A cashel is a stone-walled ringfort, the kind of enclosed homestead that tens of thousands of farming families built across Ireland during the early medieval period, typically between the fifth and twelfth centuries. This particular example, roughly forty metres in diameter, sits some 250 metres north-west of Barnaderg Castle, and what little survives above ground is now a low platform, the circular outline of the original enclosure reduced to a gentle swell in the earth.

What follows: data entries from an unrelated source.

- 2-Amino-4-hydroxy-6-(erythro-1,2,3-trihydroxypropyl)dihydropteridine triphosphate + H2O => Dihydroneopterin monophosphate + H+ + Diphosphate in the cytosol. Dihydroneopterin triphosphate pyrophosphatase (EC 3.6.1.67), encoded by k141_157_164 or k141_211_38 or k141_251_70 or k141_252_25 or k141_70_14 or k141_88_54.
- Dihydroneopterin monophosphate + H2O => Dihydroneopterin + Phosphate in the cytosol. Dihydroneopterin monophosphate dephosphorylase (EC 3.6.1.-), encoded by k141_251_70 or k141_252_25 or k141_70_112 or k141_70_14 or k141_88_54.
- Dihydroneopterin <=> 6-hydroxymethyl dihydropterin + Glycolaldehyde in the cytosol. Dihydroneopterin aldolase reversible (EC 4.1.2.25), encoded by k141_101_22 or k141_54_19.
- 6-hydroxymethyl dihydropterin + ATP => 6-hydroxymethyl-dihydropterin pyrophosphate + AMP + H+ in the cytosol. 6-hydroxymethyl-dihydropterin pyrophosphokinase (EC 2.7.6.3), encoded by k141_109_105 or k141_157_205.
- GTP + 3 H2O => 2,5-Diamino-6-(ribosylamino)-4-(3H)-pyrimidinone 5'-phosphate + Formate + 2 H+ + Diphosphate in the cytosol. GTP cyclohydrolase II (25drapp) (EC 3.5.4.25), encoded by k141_190_15 or k141_54_8.
- 2,5-Diamino-6-(ribosylamino)-4-(3H)-pyrimidinone 5'-phosphate + H2O + H+ => 5-Amino-6-(5'-phosphoribosylamino)uracil + Ammonium in the cytosol. Diaminohydroxyphosphoribosylaminopryrimidine deaminase (25drapp) (EC 3.5.4.26), encoded by k141_70_83.
- 5-Amino-6-(5'-phosphoribosylamino)uracil + H+ + Nicotinamide adenine dinucleotide phosphate - reduced => 5-Amino-6-(5'-phosphoribitylamino)uracil + Nicotinamide adenine dinucleotide phosphate in the cytosol. 5-amino-6-(5-phosphoribosylamino)uracil reductase (EC 1.1.1.193), encoded by k141_70_83.
- 5-Amino-6-(5'-phosphoribitylamino)uracil + H2O => 4-(1-D-Ribitylamino)-5-aminouracil + Phosphate in the cytosol. Pyrimidine phosphatase (EC 3.1.3.-, 3.1.3.104), encoded by k141_119_17 or k141_214_111 or k141_70_82 or k141_88_45.
- ATP + GTP => AMP + Guanosine 3'-diphosphate 5'-triphosphate + H+ in the cytosol. GTP diphosphokinase (EC 2.7.6.5), encoded by k141_252_68 or k141_97_58.
- Guanosine 3'-diphosphate 5'-triphosphate + H2O => GTP + Diphosphate in the cytosol. Guanosine 3'-diphosphate 5'-triphosphate 3'-diphosphatase (EC 3.1.7.2), encoded by k141_252_71 or k141_97_58.
- Guanosine 3'-diphosphate 5'-triphosphate + H2O => H+ + Phosphate + Guanosine 3',5'-bis(diphosphate) in the cytosol. Guanosine-5'-triphosphate,3'-diphosphate diphosphatase (EC 3.6.1.11, 3.6.1.40), encoded by k141_34_11 or k141_88_15.
- 4-Methyl-5-(2-hydroxyethyl)-thiazole + ATP => 4-Methyl-5-(2-phosphoethyl)-thiazole + ADP + H+ in the cytosol. Hydroxyethylthiazole kinase (EC 2.7.1.50), encoded by k141_231_58 or k141_70_73.
- 4-Amino-5-hydroxymethyl-2-methylpyrimidine + ATP => 4-Amino-2-methyl-5-phosphomethylpyrimidine + ADP + H+ in the cytosol. Hydroxymethylpyrimidine kinase (ATP) (EC 2.7.1.49), encoded by k141_107_30 or k141_231_57 or k141_34_108 or k141_67_5.
- Chorismate <=> Isochorismate in the cytosol. Isochorismate synthase (EC 5.4.4.2), encoded by k141_224_112 or k141_242_12.
- H2O + Isochorismate => 2,3-Dihydro-2,3-dihydroxybenzoate + Pyruvate in the cytosol. Isochorismatase (EC 3.3.2.1), encoded by k141_242_14.
- ATP + Lipoate + H+ => Lipoyl-AMP + Diphosphate in the cytosol. Lipoate-ATP adenylate transferase (EC 2.7.7.63, 6.3.1.20), encoded by k141_157_51.
- Lipoyl-AMP => AMP + Lipoate (protein bound) in the cytosol. Lipoyl-adenylate protein ligase, encoded by k141_157_51.
- ATP + L-Threonine => ADP + H+ + L-Threonine O-3-phosphate in the cytosol. L threonine kinase (EC 2.7.1.177), encoded by k141_157_53.
- H+ + L-Threonine O-3-phosphate => D-1-Aminopropan-2-ol O-phosphate + CO2 in the cytosol. L threonine phosphate decarboxylase (EC 4.1.1.81), encoded by k141_167_10.
- 3-Methyl-2-oxobutanoate + H2O + 5,10-Methylenetetrahydrofolate => 2-Dehydropantoate + 5,6,7,8-Tetrahydrofolate in the cytosol. 3-methyl-2-oxobutanoate hydroxymethyltransferase (EC 2.1.2.11), encoded by k141_157_197.
- 2-Dehydropantoate + H+ + Nicotinamide adenine dinucleotide phosphate - reduced => Nicotinamide adenine dinucleotide phosphate + (R)-Pantoate in the cytosol. 2-dehydropantoate 2-reductase (EC 1.1.1.169), encoded by k141_70_72 or k141_88_11.
- H2O + Nicotinamide adenine dinucleotide => AMP + 2 H+ + NMN in the cytosol. NAD diphosphatase (EC 3.6.1.22, 3.6.1.9), encoded by k141_225_18 or k141_67_7.
- ATP + H+ + NMN => Nicotinamide adenine dinucleotide + Diphosphate in the cytosol. Nicotinamide-nucleotide adenylyltransferase (EC 2.7.7.1, 2.7.7.18), encoded by k141_157_55 or k141_242_59.
- H2O + NMN => Ammonium + Nicotinate D-ribonucleotide in the cytosol. Nicotinamide-nucleotide amidase (EC 3.5.1.42), encoded by k141_166_61.
- H2O + NMN => H+ + Nicotinamide + Alpha-D-Ribose 5-phosphate in the cytosol. NMN nucleosidase (EC 3.2.2.14), encoded by k141_33_2.
- H2O + Nicotinamide => Nicotinate + Ammonium in the cytosol. Nicotinamidase (EC 3.5.1.19), encoded by k141_20_19 or k141_211_29.
- ATP + H2O + Nicotinate + 5-Phospho-alpha-D-ribose 1-diphosphate => ADP + Nicotinate D-ribonucleotide + Phosphate + Diphosphate in the cytosol. Nicotinic acid mononucleotide pyrophosphorylase (EC 6.3.4.21), encoded by k141_53_114.
- ATP + Nicotinamide adenine dinucleotide => ADP + H+ + Nicotinamide adenine dinucleotide phosphate in the cytosol. NAD kinase (EC 2.7.1.23), encoded by k141_228_13.
- ATP + Deamino-NAD+ + Ammonium => AMP + H+ + Nicotinamide adenine dinucleotide + Diphosphate in the cytosol. NAD synthase (nh3) (EC 6.3.1.5, 6.3.5.1), encoded by k141_211_57.
- H2O + NMN => Phosphate + N Ribosylnicotinamide in the extracellular space. Nmn hydrolysis (EC 3.1.3.-, 3.1.3.5), encoded by k141_252_87.
- ATP + Pyridoxamine => ADP + H+ + Pyridoxamine 5'-phosphate in the cytosol. Pyridoxamine kinase (EC 2.7.1.35), encoded by k141_107_30 or k141_34_108.
- ATP + N Ribosylnicotinamide => ADP + H+ + NMN in the cytosol. Ribosylnicotinamide kinase (EC 2.7.1.22), encoded by k141_157_55.
- ATP + Thiamin => ADP + H+ + Thiamin monophosphate in the cytosol. Thiamine kinase (EC 2.7.1.89), encoded by k141_66_35.
- S-Adenosyl-L-methionine + Nicotinamide adenine dinucleotide phosphate - reduced + L-Tyrosine => P-Cresol + 5'-Deoxyadenosine + Dehydroglycine + H+ + L-Methionine + Nicotinamide adenine dinucleotide phosphate in the cytosol. Tyrosine lyase (EC 4.1.99.19), encoded by k141_225_12.
- Flavin adenine dinucleotide reduced + 2 Iron (Fe3+) => Flavin adenine dinucleotide oxidized + 2 Fe2+ + 2 H+ in the cytosol. Fe(III) reduction, encoded by k141_88_74.
- [3Fe-4S] damaged iron-sulfur cluster + Fe2+ => [4Fe-4S] iron-sulfur cluster in the cytosol. Iron-sulfur cluster repair, encoded by k141_91_58.
- 2 [4Fe-4S] iron-sulfur cluster + Hydrogen peroxide + 2 H+ => 2 [3Fe-4S] damaged iron-sulfur cluster + 2 Iron (Fe3+) + 2 H2O in the cytosol. Iron-sulfur cluster damage (peroxide, spontaneous), encoded by spontaneous.
548479.6 (emmamglass/ProbioticsAndWomensHealth): Folate biosynthesis
Organism: Mobiluncus curtisii ATCC 43063
10 reactions and 8 genes.
The model file names no subsystems; reactions are grouped by the subsystem or pathway that their identifiers have in BiGG, VMH, KEGG or MetaCyc.

- H2O + GTP → 8-amino-2,12,12-trihydroxy-4,4a,5a,6,9,10,11,11a,12,12a-decahydro-[1,3,2]dioxaphosphinino[4',5':5,6]pyrano[3,2-g]pteridine 2-oxide + PPi + H+ in the cytosol. Molybdenum Cofactor Biosynthesis Protein 1 (EC 4.1.99.18), encoded by aey:CDG81_02605 or mcu:HMPREF0573_11463.
- Dihydroneopterin ⇌ Glycolaldehyde + 6-hydroxymethyl dihydropterin in the cytosol. Dihydroneopterin Aldolase (EC 4.1.2.25), encoded by mcu:HMPREF0573_10365 or xya:ET471_03330.
- 6-hydroxymethyl dihydropterin + ATP ⇌ 2-Amino-4-hydroxy-6-hydroxymethyl-7-8-dihydropteridinediphosphate + AMP + 2 H+ in the cytosol. 2-amino-4-hydroxy-6-hydroxymethyldihydropteridine diphosphokinase (EC 2.7.6.3), encoded by mcu:HMPREF0573_10365 or xya:ET471_03330.
- ABEE + 2-Amino-4-hydroxy-6-hydroxymethyl-7-8-dihydropteridinediphosphate → PPi + Dihydropteroate in the cytosol. (2-amino-4-hydroxy-7,8-dihydropteridin-6-yl)methyl-diphosphate:4-aminobenzoate 2-amino-4-hydroxydihydropteridine-6-methenyltransferase (EC 2.5.1.15), encoded by mcu:HMPREF0573_10366.
- L-Glutamate + Dihydropteroate + ATP → Dihydrofolate + ADP + Phosphate + H+ in the cytosol. 7,8-dihydrofolate synthetase (EC 6.3.2.12, 6.3.2.17), encoded by mcu:HMPREF0573_10184.
- ABEE + 6-hydroxymethyl dihydropterin ⇌ H2O + Dihydropteroate in the cytosol. 2-Amino-4-hydroxy-6-hydroxymethyl-7,8-dihydropteridine:4- (EC 2.5.1.15), encoded by mcu:HMPREF0573_10366.
- H2O + GTP → Formamidopyrimidine nucleoside triphosphate + H+ in the cytosol. Gtp 8,9-Hydrolase (EC 3.5.4.16), encoded by mcu:HMPREF0573_10367 or lhf:JCM16775_0489.
- H2O + Formamidopyrimidine nucleoside triphosphate ⇌ 2,5-Diaminopyrimidine nucleoside triphosphate + Formate + H+ in the cytosol. Formamidopyrimidine Nucleoside Triphosphate Amidohydrolase (EC 3.5.4.16), encoded by mcu:HMPREF0573_10367 or lhf:JCM16775_0489.
- 2,5-Diaminopyrimidine nucleoside triphosphate ⇌ 2,5-Diamino-6-(5'-triphosphoryl-3',4'-trihydroxy-2'-oxopentyl)- amino-4-oxopyrimidine in the cytosol. 2,5-Diaminopyrimidine Nucleoside Triphosphate Mutase (EC 3.5.4.16), encoded by mcu:HMPREF0573_10367 or lhf:JCM16775_0489.
- 2,5-Diamino-6-(5'-triphosphoryl-3',4'-trihydroxy-2'-oxopentyl)- amino-4-oxopyrimidine → 7,8-Dihydroneopterin 3'-triphosphate + H2O in the cytosol. 2-Amino-4-Hydroxy-6-(Erythro-1,2,3-Trihydroxypropyl) Dihydropteridine Triphosphate Hydrolase (EC 3.5.4.16), encoded by mcu:HMPREF0573_10367 or lhf:JCM16775_0489.

Genes: mcu:HMPREF0573_10184, aey:CDG81_02605, mcu:HMPREF0573_11463, mcu:HMPREF0573_10365, xya:ET471_03330, mcu:HMPREF0573_10366, mcu:HMPREF0573_10367, lhf:JCM16775_0489
L-Glutamate-ABC transport | H2O [cytosol] + ATP [cytosol] + L-Glutamate [extracellular] → ADP [cytosol] + Phosphate [cytosol] + L-Glutamate [cytosol] + H+ [cytosol] | several | 3.6.3.21 | peg.637 and peg.638 and peg.639 and peg.640 | -
hydrogenase (ubiquinone-8: 2 protons) | 2 H+ [cytosol] + H2 [cytosol] + Ubiquinone-8 [cytosol] → 2 H+ [extracellular] + Ubiquinol-8 [cytosol] | several | 1.18.99.1 | (peg.2404 and peg.706 and peg.937 and peg.938 and peg.939) or (peg.2404 and peg.937 and peg.938 and peg.939 and peg.943) or (peg.2622 and peg.2623 and peg.2624 and peg.2625 and peg.2626 and peg.2627 and peg.706 and peg.937 and peg.938 and peg.939) or (peg.2622 and peg.2623 and peg.2624 and peg.2625 and peg.2626 and peg.2627 and peg.937 and peg.938 and peg.939 and peg.943) or (peg.2888) | -
Pyrophosphate phosphohydrolase | H2O + PPi → 2 Phosphate + 2 H+ | cytosol | 3.6.1.1 | peg.4062 | -
isopentadecanoyl-lipoteichoic acid synthesis (n=24), linked, N-acetylglucosamine substituted | 24 UDP-N-acetylglucosamine + Isopentadecanoyllipoteichoic acid (n=24), linked, unsubstituted ⇌ 24 UDP + Isopentadecanoyllipoteichoic acid (n=24), linked, N-acetyl-D-glucosamine | cytosol | 2.7.8.- | peg.3349 | -
PIt6 | Phosphate [cytosol] + H+ [cytosol] → Phosphate [extracellular] + H+ [extracellular] | several | 2.A.20.-.- | (peg.2878) or (peg.3636) | -
Taurine-ABC transport | H2O [cytosol] + ATP [cytosol] + Taurine [extracellular] → ADP [cytosol] + Phosphate [cytosol] + H+ [cytosol] + Taurine [cytosol] | several | 3.6.3.36, 3.A.1.17.- | (peg.352 and peg.353 and peg.354) or (peg.899 and peg.900 and peg.902) | -
Putrescine transport in via proton symport | H+ [extracellular] + Putrescine [extracellular] → H+ [cytosol] + Putrescine [cytosol] | several | - | peg.666 | -
O-Succinylbenzoyl-CoA 1,4-dihydroxy-2-naphthoate-lyase | Succinylbenzoyl-CoA → CoA + 1-4-Dihydroxy-2-naphthoate | cytosol | 4.1.3.36 | peg.2196 | -
(R,R)-Tartrate hydro-lyase | Tartrate → H2O + Oxaloacetate | cytosol | 4.2.1.32 | peg.2947 and peg.2948 | -
Dipeptide transport via ABC system (ala-gln) | H2O [cytosol] + ATP [cytosol] + Ala-Gln [extracellular] → ADP [cytosol] + Phosphate [cytosol] + H+ [cytosol] + Ala-Gln [cytosol] | several | 3.6.3.23, 3.A.1.5.- | (peg.1205 and peg.1206 and peg.1207 and peg.1208 and peg.1209) or (peg.1442 and peg.1443 and peg.1444 and peg.1445 and peg.1446) or (peg.2112 and peg.2113) or (peg.2906) or (peg.3585 and peg.3586 and peg.3587 and peg.3588 and peg.3589) or (peg.431) | -
L-Isoleucine-ABC transport | H2O [cytosol] + ATP [cytosol] + L-Isoleucine [extracellular] → ADP [cytosol] + Phosphate [cytosol] + H+ [cytosol] + L-Isoleucine [cytosol] | several | 3.6.3.22 | (peg.3668) or (peg.3671 and peg.3672 and peg.3673 and peg.3674) | -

The site was still legible enough to be mapped in 1932, when the third edition of the Ordnance Survey six-inch series recorded it as a circular enclosure. What the cartographers could not show, and what only became apparent decades later, was the internal complexity of the monument. Aerial reconnaissance carried out in July 1970, as part of the Cambridge University Collection of Aerial Photography programme, picked out a low bank running inside the enclosure wall, suggesting the interior had been divided into separate zones, perhaps separating animals from living quarters, or demarcating a more private inner area from a working yard. That kind of internal division is known at other ringforts but is often invisible at ground level, surviving only as a crop mark or a shadow caught at the right angle of light. The surrounding landscape adds further context: an associated field system lies to the south-west and west of the cashel, hinting at the agricultural world the original occupants were managing from within those stone walls.